L’année qui s’amorce démontre que la crise sanitaire est encore bien présente. Je sais toutefois que les agricultrices et les agriculteurs du Québec continueront de faire preuve d’une très grande résilience, comme c’est le cas depuis le tout début de la pandémie. Je leur souhaite tout de même une année à la hauteur de leurs attentes, remplie de santé et de succès. Comme je l’indiquais en décembre dernier, une grosse année nous attend.
Le dossier de la main-d’œuvre fait très certainement partie des défis à relever. Et il ne date pas d’hier. Dès 2015, l’Union des producteurs agricoles et le Conseil de la transformation alimentaire du Québec (CTAQ) publiaient dans plusieurs quotidiens un manifeste demandant au gouvernement du Québec d’inscrire le secteur agroalimentaire parmi les stratégies de développement économique prioritaires de la province. Cette requête était appuyée par La Coop fédérée, le Mouvement Desjardins et la Faculté des sciences de l’agriculture et de l’alimentation de l’Université Laval.

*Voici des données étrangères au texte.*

* (R)-Lactaldehyde <=> Methylglyoxal. (R)-Lactaldehyde + NAD+ <=> Methylglyoxal + NADH + H+ (R02527, EC 1.1.1.79). Catalysed by glyoxylate/hydroxypyruvate reductase: grhprb, grhpra.
* (R)-S-Lactoylglutathione <=> Methylglyoxal. (R)-S-Lactoylglutathione <=> Glutathione + Methylglyoxal (R02530, EC 4.4.1.5). Catalysed by lactoylglutathione lyase: glo1 (130559608).
* Prostaglandin F2alpha <=> Prostaglandin E2. Prostaglandin F2alpha + NADP+ <=> Prostaglandin E2 + NADPH + H+ (R02581, EC 1.1.1.184, 1.1.1.189). Catalysed by carbonyl reductase 1: cbr1, cbr1l.
* Prostaglandin E2 <=> Prostaglandin H2. Prostaglandin H2 <=> Prostaglandin E2 (R02265, EC 5.3.99.3). Catalysed by microsomal prostaglandin-E synthase 2: ptgesl (130568144); microsomal prostaglandin-E synthase 1: ptges (130564581); cytosolic prostaglandin-E synthase: ptges3a (130544938), ptges3b (130571892).
* N-Trimethyl-2-aminoethylphosphonate <=> CMP-N-trimethyl-2-aminoethylphosphonate. CTP + N-Trimethyl-2-aminoethylphosphonate <=> Diphosphate + CMP-N-trimethyl-2-aminoethylphosphonate (R02590, EC 2.7.7.15). Catalysed by choline-phosphate cytidylyltransferase: pcyt1ba, pcyt1aa, pcyt1ab, pcyt1bb.
* CMP-N-trimethyl-2-aminoethylphosphonate <=> Diacylglyceryl-N-trimethyl-2-aminoethylphosphonate. CMP-N-trimethyl-2-aminoethylphosphonate + 1,2-Diacyl-sn-glycerol <=> CMP + Diacylglyceryl-N-trimethyl-2-aminoethylphosphonate (R04922, EC 2.7.8.2). Catalysed by diacylglycerol cholinephosphotransferase: chpt1; choline/ethanolamine phosphotransferase: cept1b, cept1a.
* beta-D-Fructose 2,6-bisphosphate <=> beta-D-Fructose 6-phosphate. beta-D-Fructose 2,6-bisphosphate + H2O <=> beta-D-Fructose 6-phosphate + Orthophosphate (R02731, EC 3.1.3.46). Catalysed by 6-phosphofructo-2-kinase / fructose-2,6-biphosphatase 3: pfkfb3 (130550362); fructose-2,6-bisphosphatase: tigarb (130548020), tigara (130551545).
* beta-D-Fructose 6-phosphate <=> alpha-D-Glucose 6-phosphate. alpha-D-Glucose 6-phosphate <=> beta-D-Fructose 6-phosphate (R02740, EC 5.3.1.9). Catalysed by glucose-6-phosphate isomerase: gpia, gpib.
* 2-Deoxy-D-ribose 1-phosphate <=> 2-Deoxy-D-ribose 5-phosphate (R02749, EC 5.4.2.7). Catalysed by phosphoglucomutase / phosphopentomutase: pgm2.
* 2-Deoxy-D-ribose 5-phosphate <=> D-Glyceraldehyde 3-phosphate. 2-Deoxy-D-ribose 5-phosphate <=> D-Glyceraldehyde 3-phosphate + Acetaldehyde (R01066, EC 4.1.2.4). Catalysed by deoxyribose-phosphate aldolase: dera (130547995).
* 2-Deoxy-D-ribose 5-phosphate <=> Deoxyribose. 2-Deoxy-D-ribose 5-phosphate + ADP <=> Deoxyribose + ATP (R02750, EC 2.7.1.15). Catalysed by ribokinase: rbks.
* 3-Oxoacyl-[acyl-carrier protein] <=> (3R)-3-Hydroxyacyl-[acyl-carrier protein]. (3R)-3-Hydroxyacyl-[acyl-carrier protein] + NADP+ <=> 3-Oxoacyl-[acyl-carrier protein] + NADPH + H+ (R02767, EC 1.1.1.-). Catalysed by carbonyl reductase 4 / 3-oxoacyl-[acyl-carrier protein] reductase beta subunit: cbr4.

Le manifeste identifiait trois enjeux stratégiques pour le secteur agroalimentaire : stimuler l’investissement et l’innovation dans les entreprises agricoles et de transformation; augmenter l’investissement en recherche; répondre à la pénurie de main-d’œuvre. La Politique bioalimentaire du Québec, dévoilée en avril 2018 et reconduite par le gouvernement actuel, était une réponse directe à ce cri du cœur. Décrite par l’Union comme « le plan de match qui manquait aux [agriculteurs] pour se projeter dans l’avenir », elle fut d’ailleurs très bien accueillie.
La Politique a répondu à plusieurs égards aux deux premiers enjeux soulevés par l’Union et le CTAQ en 2015. Je pense notamment aux sommes importantes visant à augmenter les investissements privés dans le secteur agricole et agroalimentaire (un engagement électoral du premier ministre François Legault). Je pense aussi aux nombreux investissements pour faire croître l’autonomie alimentaire, surtout depuis le début de la crise sanitaire, ainsi qu’au Plan d’agriculture durable, annoncé en 2020 dans la foulée des demandes répétées de l’Union.
Le troisième enjeu soulevé par l’Union et le CTAQ, soit la pénurie de main-d’œuvre, continue toutefois de plomber le développement du secteur. Bien sûr, ce problème ne touche pas uniquement l’agroalimentaire québécois. À témoin, une étude de l’Institut du Québec dévoilée en septembre nous apprenait que le Québec (5,3 %) et la Colombie-Britannique (5,4 %) étaient les provinces affichant les plus hauts taux de postes vacants au pays, tous secteurs économiques confondus.
L’agroalimentaire est toutefois confronté depuis très longtemps, et beaucoup plus que plusieurs autres secteurs, à ce problème. Selon Statistique Canada, le secteur agricole affichait un taux de postes vacants de 6,1 % en septembre dernier. Tout juste avant la période des Fêtes, les fabricants canadiens d’aliments et de boissons, qui affichent des taux de plus de 20 %, ont formellement demandé au gouvernement fédéral de trouver des moyens pour atténuer ce problème. Le CTAQ en faisait aussi une demande formelle au gouvernement du Québec, quelques semaines avant la mise à jour économique.
L’automatisation, la robotisation et les nouvelles technologies peuvent certainement amoindrir les effets de cette pénurie. Mais il s’agit de solutions à moyen ou long terme qui nécessitent de très gros investissements. Par ailleurs, plusieurs tâches manuelles, dans les fermes et dans les entreprises de transformation, sont essentielles et irremplaçables. C’est d’ailleurs pourquoi il est impératif de réduire la lourdeur administrative et les coûts inhérents à l’embauche de travailleurs étrangers temporaires, en l’occurrence un soutien financier et des délais d’implantation adéquats advenant de nouvelles normes pour le logement.
Les ministres André Lamontagne et Benoit Charrette rappellent fréquemment que répondre aux attentes des consommateurs à l’égard de l’environnement est l’un des grands défis que pose la Politique bioalimentaire. L’Union endosse ce principe et les agriculteurs du Québec y adhèrent pleinement, comme le démontre l’adoption de nouvelles pratiques durables, au gré de l’évolution des connaissances agronomiques et scientifiques. Les attentes et les préoccupations des citoyens, même si elles sont légitimes, n’invalident toutefois pas l’environnement commercial dans lequel nos entreprises agricoles évoluent. La pénurie de main-d’œuvre a une incidence directe et significative sur leur capacité d’agir, à tous les niveaux. Des solutions sont requises dès maintenant pour faire face à cet enjeu.